Scale and Investment of Bio Platforms
Despite the initial upfront costs, platform technologies inevitably provide pragmatic solutions to production challenges, while yielding safer and more effective therapeutic products. It has often been said that one of the key features that distinguishes “Big Pharma” from biotech is access to the latest technological platforms to aid efficient drug discovery and development.
These platforms range from vast chemical libraries, ultra-high throughput screening and huge genetic databases in discovery, to predictive toxicology platforms, cutting-edge ‘omics’ and even deep-seated knowledge of particular therapeutic areas in development. All these platforms have two things in common: They can be used on any (or many) development candidate assets, and they cost huge sums to establish in the first place, and in a few cases each time they are used as well. Hence their restriction to the largest pharmaceutical companies (and a few of the so-called “big biotechs” that are, in many ways, indistinguishable from the old-guard pharma).
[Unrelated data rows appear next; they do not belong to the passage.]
Cardiolipin Biosynthesis CL(8:0/10:0/16:0/i-18:0) (SMP0304312)

Organism: Mus musculus
Category: Metabolite Pathway / Metabolic

Summary:
Cardiolipin (CL) is an important component of the inner mitochondrial membrane where it constitutes about 20% of the total lipid composition. It is essential for the optimal function of numerous enzymes that are involved in mitochondrial energy metabolism (Wikipedia). Cardiolipin biosynthesis occurs mainly in the mitochondria, but there also exists an alternative synthesis route for CDP-diacylglycerol that takes place in the endoplasmic reticulum. This second route may supplement this pathway. All membrane-localized enzymes are coloured dark green in the image. First, dihydroxyacetone phosphate (or glycerone phosphate) from glycolysis is used by the cytosolic enzyme glycerol-3-phosphate dehydrogenase [NAD(+)] to synthesize sn-glycerol 3-phosphate. Second, the mitochondrial outer membrane enzyme glycerol-3-phosphate acyltransferase esterifies an acyl-group to the sn-1 position of sn-glycerol 3-phosphate to form 1-acyl-sn-glycerol 3-phosphate (lysophosphatidic acid or LPA). Third, the enzyme 1-acyl-sn-glycerol-3-phosphate acyltransferase converts LPA into phosphatidic acid (PA or 1,2-diacyl-sn-glycerol 3-phosphate) by esterifying an acyl-group to the sn-2 position of the glycerol backbone. PA is then transferred to the inner mitochondrial membrane to continue cardiolipin synthesis. Fourth, magnesium-dependent phosphatidate cytidylyltransferase catalyzes the conversion of PA into CDP-diacylglycerol. Fifth, CDP-diacylglycerol--glycerol-3-phosphate 3-phosphatidyltransferase synthesizes phosphatidylglycerophosphate (PGP). Sixth, phosphatidylglycerophosphatase and protein-tyrosine phosphatase dephosphorylates PGP to form phosphatidylglycerol (PG). Last, cardiolipin synthase catalyzes the synthesis of cardiolipin by transferring a phosphatidyl group from a second CDP-diacylglycerol to PG. It requires a divalent metal cation cofactor.

References:
PMID 3027100, PMID 3755721, PMID 3015943, PMID 1721057, PMID 16682971, PMID 16141072
Fatty acid biosynthesis (unsaturated) in Homo sapiens
Subsystem of Generic genome-scale metabolic model of Homo sapiens (QuantitativeBiology/ai-hackathon-humangem), a genome-scale metabolic model of Homo sapiens. It holds 32 reactions and 15 genes.

- H+ + malonyl-CoA + oleoyl-CoA → 3-oxo-11-cis-eicosenoyl-CoA + CO2 + CoA in the cytosol. very-long-chain 3-oxoacyl-CoA synthase (malonyl-CoA) (EC 2.3.1.199), encoded by ELOVL5 or ELOVL1 or ELOVL4 or ELOVL3 or ELOVL7 or ELOVL6 or ELOVL2. PMID 10970790.
- 3-oxo-11-cis-eicosenoyl-CoA + H+ + NADPH → 3(S)-hydroxy-11-cis-eicosenoyl-CoA + NADP+ in the cytosol. hydroxysteroid 17-beta dehydrogenase (3-oxo-11-cis-eicosenoyl-CoA) (EC 1.1.1.330), encoded by HSD17B12. PMID 10970790.
- 3(S)-hydroxy-11-cis-eicosenoyl-CoA → H2O + trans,cis-2,11-eicosadienoyl-CoA in the cytosol. very-long-chain (3R)-3-hydroxyacyl-CoA dehydratase (EC 4.2.1.134), encoded by HACD3 or HIGD2A or HACD1 or HACD4 or HACD2. PMID 10970790.
- H+ + NADPH + trans,cis-2,11-eicosadienoyl-CoA → (11Z)-eicosenoyl-CoA + NADP+ in the cytosol. very-long-chain enoyl-CoA reductase (trans,cis-2,11-eicosadienoyl-CoA) (EC 1.3.1.93), encoded by TECR or TECRL. PMID 10970790.
- (11Z)-eicosenoyl-CoA + H+ + malonyl-CoA → 3-oxo-13cis-docosenoyl-CoA + CO2 + CoA in the cytosol. very-long-chain 3-oxoacyl-CoA synthase ((11Z)-eicosenoyl-CoA) (EC 2.3.1.199), encoded by ELOVL5 or ELOVL1 or ELOVL4 or ELOVL3 or ELOVL7 or ELOVL6 or ELOVL2. PMID 10970790.
- 3-oxo-13cis-docosenoyl-CoA + H+ + NADPH → 3(S)-hydroxy-13-cis-docosenoyl-CoA + NADP+ in the cytosol. hydroxysteroid 17-beta dehydrogenase (3-oxo-13cis-docosenoyl-CoA) (EC 1.1.1.330), encoded by HSD17B12. PMID 10970790.
- 3(S)-hydroxy-13-cis-docosenoyl-CoA → H2O + trans,cis-2,13-docosadienoyl-CoA in the cytosol. very-long-chain (3R)-3-hydroxyacyl-CoA dehydratase (EC 4.2.1.134), encoded by HACD3 or HIGD2A or HACD1 or HACD4 or HACD2. PMID 10970790.
- H+ + NADPH + trans,cis-2,13-docosadienoyl-CoA → (13Z)-docosenoyl-CoA + NADP+ in the cytosol. very-long-chain enoyl-CoA reductase (trans,cis-2,13-docosadienoyl-CoA) (EC 1.3.1.93), encoded by TECR or TECRL. PMID 10970790.
- (13Z)-docosenoyl-CoA + H+ + malonyl-CoA → 3-oxo-cis-15-tetracosaenoyl-CoA + CO2 + CoA in the cytosol. very-long-chain 3-oxoacyl-CoA synthase ((13Z)-docosenoyl-CoA) (EC 2.3.1.199), encoded by ELOVL5 or ELOVL1 or ELOVL4 or ELOVL3 or ELOVL7 or ELOVL6 or ELOVL2. PMID 10970790.
- 3-oxo-cis-15-tetracosaenoyl-CoA + H+ + NADPH → 3(S)-hydroxy-cis-15-tetracosaenoyl-CoA + NADP+ in the cytosol. hydroxysteroid 17-beta dehydrogenase (3-oxo-cis-15-tetracosaenoyl-CoA) (EC 1.1.1.330), encoded by HSD17B12. PMID 10970790.
- 3(S)-hydroxy-cis-15-tetracosaenoyl-CoA → H2O + trans,cis-2,15-tetracosadienoyl-CoA in the cytosol. very-long-chain (3R)-3-hydroxyacyl-CoA dehydratase (3(S)-hydroxy-cis-15...) (EC 4.2.1.134), encoded by HACD3 or HIGD2A or HACD1 or HACD4 or HACD2. PMID 10970790.
- H+ + NADPH + trans,cis-2,15-tetracosadienoyl-CoA → (15Z)-tetracosenoyl-CoA + NADP+ in the cytosol. very-long-chain enoyl-CoA reductase (trans,cis-2,15-tetracosadienoyl-CoA) (EC 1.3.1.93), encoded by TECR or TECRL. PMID 10970790.
- (15Z)-tetracosenoyl-CoA + H+ + malonyl-CoA → 3-oxo-hexacosenoyl-CoA + CO2 + CoA in the cytosol. very-long-chain 3-oxoacyl-CoA synthase ((15Z)-tetracosenoyl-CoA) (EC 2.3.1.199), encoded by ELOVL5 or ELOVL1 or ELOVL4 or ELOVL3 or ELOVL7 or ELOVL6 or ELOVL2. PMID 10970790.
- 3-oxo-hexacosenoyl-CoA + H+ + NADPH → 3(S)-hydroxy-hexacosenoyl-CoA + NADP+ in the cytosol. hydroxysteroid 17-beta dehydrogenase (3-oxo-hexacosenoyl-CoA) (EC 1.1.1.330), encoded by HSD17B12. PMID 10970790.
- 3(S)-hydroxy-hexacosenoyl-CoA → H2O + trans,cis-2,17-hexacosadienoyl-CoA in the cytosol. very-long-chain (3R)-3-hydroxyacyl-CoA dehydratase (EC 4.2.1.134), encoded by HACD3 or HIGD2A or HACD1 or HACD4 or HACD2. PMID 10970790.
- H+ + NADPH + trans,cis-2,17-hexacosadienoyl-CoA → hexacosenoyl-CoA + NADP+ in the cytosol. very-long-chain enoyl-CoA reductase (trans,cis-2,17-hexacosadienoyl-CoA) (EC 1.3.1.93), encoded by TECR or TECRL. PMID 10970790.
- cis-vaccenoyl-CoA + H+ + malonyl-CoA → 3-oxo-13-cis-eicosenoyl-CoA + CO2 + CoA in the cytosol. very-long-chain 3-oxoacyl-CoA synthase (cis-vaccenoyl-CoA) (EC 2.3.1.199), encoded by ELOVL5 or ELOVL1 or ELOVL4 or ELOVL3 or ELOVL7 or ELOVL6 or ELOVL2. PMID 10970790.
- 3-oxo-13-cis-eicosenoyl-CoA + H+ + NADPH → 3(S)-hydroxy-13-cis-eicosenoyl-CoA + NADP+ in the cytosol. hydroxysteroid 17-beta dehydrogenase (3-oxo-13-cis-eicosenoyl-CoA) (EC 1.1.1.330), encoded by HSD17B12. PMID 10970790.
- 3(S)-hydroxy-13-cis-eicosenoyl-CoA → H2O + trans,cis-2,13-eicosadienoyl-CoA in the cytosol. very-long-chain (3R)-3-hydroxyacyl-CoA dehydratase (EC 4.2.1.134), encoded by HACD3 or HIGD2A or HACD1 or HACD4 or HACD2. PMID 10970790.
- H+ + NADPH + trans,cis-2,13-eicosadienoyl-CoA → (13Z)-eicosenoyl-CoA + NADP+ in the cytosol. very-long-chain enoyl-CoA reductase (trans,cis-2,13-eicosadienoyl-CoA) (EC 1.3.1.93), encoded by TECR or TECRL. PMID 10970790.
- (7Z)-octadecenoyl-CoA + H+ + malonyl-CoA → 3-oxo-9-cis-eicosenoyl-CoA + CO2 + CoA in the cytosol. very-long-chain 3-oxoacyl-CoA synthase ((7Z)-octadecenoyl-CoA) (EC 2.3.1.199), encoded by ELOVL5 or ELOVL1 or ELOVL4 or ELOVL3 or ELOVL7 or ELOVL6 or ELOVL2. PMID 10970790.
- 3-oxo-9-cis-eicosenoyl-CoA + H+ + NADPH → 3(S)-hydroxy-9-cis-eicosenoyl-CoA + NADP+ in the cytosol. hydroxysteroid 17-beta dehydrogenase (3-oxo-9-cis-eicosenoyl-CoA) (EC 1.1.1.330), encoded by HSD17B12. PMID 10970790.
- 3(S)-hydroxy-9-cis-eicosenoyl-CoA → H2O + trans,cis-2,9-eicosadienoyl-CoA in the cytosol. very-long-chain (3R)-3-hydroxyacyl-CoA dehydratase (EC 4.2.1.134), encoded by HACD3 or HIGD2A or HACD1 or HACD4 or HACD2. PMID 10970790.
- H+ + NADPH + trans,cis-2,9-eicosadienoyl-CoA → 9-eicosenoyl-CoA + NADP+ in the cytosol. very-long-chain enoyl-CoA reductase (trans,cis-2,9-eicosadienoyl-CoA) (EC 1.3.1.93), encoded by TECR or TECRL. PMID 10970790.
- 9-eicosenoyl-CoA + H+ + malonyl-CoA → 3-oxo-11cis-docosenoyl-CoA + CO2 + CoA in the cytosol. very-long-chain 3-oxoacyl-CoA synthase (9-eicosenoyl-CoA) (EC 2.3.1.199), encoded by ELOVL5 or ELOVL1 or ELOVL4 or ELOVL3 or ELOVL7 or ELOVL6 or ELOVL2. PMID 10970790.
- 3-oxo-11cis-docosenoyl-CoA + H+ + NADPH → 3(S)-hydroxy-11-cis-docosenoyl-CoA + NADP+ in the cytosol. hydroxysteroid 17-beta dehydrogenase (3-oxo-11cis-docosenoyl-CoA) (EC 1.1.1.330), encoded by HSD17B12. PMID 10970790.
- 3(S)-hydroxy-11-cis-docosenoyl-CoA → H2O + trans,cis-2,11-docosadienoyl-CoA in the cytosol. very-long-chain (3R)-3-hydroxyacyl-CoA dehydratase (EC 4.2.1.134), encoded by HACD3 or HIGD2A or HACD1 or HACD4 or HACD2. PMID 10970790.
- H+ + NADPH + trans,cis-2,11-docosadienoyl-CoA → (11Z)-docosenoyl-CoA + NADP+ in the cytosol. very-long-chain enoyl-CoA reductase (trans,cis-2,11-docosadienoyl-CoA) (EC 1.3.1.93), encoded by TECR or TECRL. PMID 10970790.
- (6Z,9Z)-octadecadienoyl-CoA + H+ + malonyl-CoA → 3-oxo-eicosadienoyl-CoA + CO2 + CoA in the cytosol. very-long-chain 3-oxoacyl-CoA synthase ((6Z,9Z)-octadecadienoyl-CoA) (EC 2.3.1.199), encoded by ELOVL5 or ELOVL1 or ELOVL4 or ELOVL3 or ELOVL7 or ELOVL6 or ELOVL2. PMID 10970790.
- 3-oxo-eicosadienoyl-CoA + H+ + NADPH → 3(S)-hydroxy-3-oxo-eicosadienoyl-CoA + NADP+ in the cytosol. hydroxysteroid 17-beta dehydrogenase (3-oxo-eicosadienoyl-CoA) (EC 1.1.1.330), encoded by HSD17B12. PMID 10970790.
- 3(S)-hydroxy-3-oxo-eicosadienoyl-CoA → H2O + trans,cis-2,8,11-eicosatrienoyl-CoA in the cytosol. very-long-chain (3R)-3-hydroxyacyl-CoA dehydratase (EC 4.2.1.134), encoded by HACD3 or HIGD2A or HACD1 or HACD4 or HACD2. PMID 10970790.
- H+ + NADPH + trans,cis-2,8,11-eicosatrienoyl-CoA → (8Z,11Z)-eicosadienoyl-CoA + NADP+ in the cytosol. very-long-chain enoyl-CoA reductase (trans,cis-2,8,11-eicosatrienoyl-CoA) (EC 1.3.1.93), encoded by TECR or TECRL. PMID 10970790.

Only when you have hundreds of active projects can you justify the cost of creating and operating these platforms. Or so the mantra goes. It is access to these platforms that keeps the big companies ahead in the race to discover and develop the best medicines (or at least counterbalance the disadvantages of being large and slow-moving, depending on your point of view). But is that just an assertion? How much evidence is there to support the proposition that the efficiency gains due to these platforms outstrips the cost of creating and maintaining them?
Keeping these technologies “cutting edge” has become so expensive that increasingly we hear pharma companies talking of “pre-competitive” approaches to develop the next generation. A group of companies might develop a platform capability they then share. The principle goal of such initiatives is to access even grander and more expensive tools than individual companies could afford, rather than to dramatically cut costs (although sharing platforms rather than developing the same thing in parallel in each silo should at least keep a lid on rising costs).